WORK INSTRUCTIONS → Check every line of the material below for the string "KEGG", and return the ones that have it.

INFORMATION →
Prostaglandin biosynthesis in Erythrocercus mccallii

Class: Lipid metabolism. Proteins placed by automatic annotation (unreviewed entries).

Member: prostaglandin-E synthase (EC 5.3.99.3). Genes: Ptges2 (ERYMCC_R08437, A0A7K5Q2U0)
  prostaglandin H2 = prostaglandin E2 [RHEA:12893]
  prostaglandin H2 = (12S)-hydroxy-(5Z,8E,10E)-heptadecatrienoate + malonaldehyde [RHEA:48644]
A KEGG organism pathway
Organism: Paramecium tetraurelia (Eukaryotes > Protists > Alveolates > Ciliates)

Reactions
- Phosphoenolpyruvate <=> 3-Phosphonopyruvate (R00661, EC 5.4.2.9). Catalysed by phosphoenolpyruvate phosphomutase: GSPATT00017928001, GSPATT00022184001.
- 3-Phosphonopyruvate => Phosphonoacetaldehyde. 3-Phosphonopyruvate <=> Phosphonoacetaldehyde + CO2 (R04053, EC 4.1.1.82). Catalysed by phosphonopyruvate decarboxylase: GSPATT00025990001, GSPATT00026172001.
- 2-Aminoethylphosphonate => CMP-2-aminoethylphosphonate. CTP + 2-Aminoethylphosphonate <=> Diphosphate + CMP-2-aminoethylphosphonate (R04247, EC 2.7.7.14). Catalysed by ethanolamine-phosphate cytidylyltransferase: GSPATT00027630001, GSPATT00032795001.
- CMP-2-aminoethylphosphonate => Diacylglyceryl-2-aminoethylphosphonate. CMP-2-aminoethylphosphonate + 1,2-Diacyl-sn-glycerol <=> CMP + Diacylglyceryl-2-aminoethylphosphonate (R04920, EC 2.7.8.1). Catalysed by ethanolaminephosphotransferase: GSPATT00003954001, GSPATT00006912001, GSPATT00009944001, GSPATT00018239001, GSPATT00027297001, GSPATT00029112001, GSPATT00031212001, GSPATT00039182001.
- N-Trimethyl-2-aminoethylphosphonate => CMP-N-trimethyl-2-aminoethylphosphonate. CTP + N-Trimethyl-2-aminoethylphosphonate <=> Diphosphate + CMP-N-trimethyl-2-aminoethylphosphonate (R02590, EC 2.7.7.15). Catalysed by choline-phosphate cytidylyltransferase: GSPATT00009446001, GSPATT00019916001.

This pathway is Phosphonate and phosphinate metabolism - Paramecium tetraurelia.
KEGG pathway ptm00440
Class: Metabolism > Metabolism of other amino acids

ANSWER AREA →
A KEGG organism pathway
KEGG pathway ptm00440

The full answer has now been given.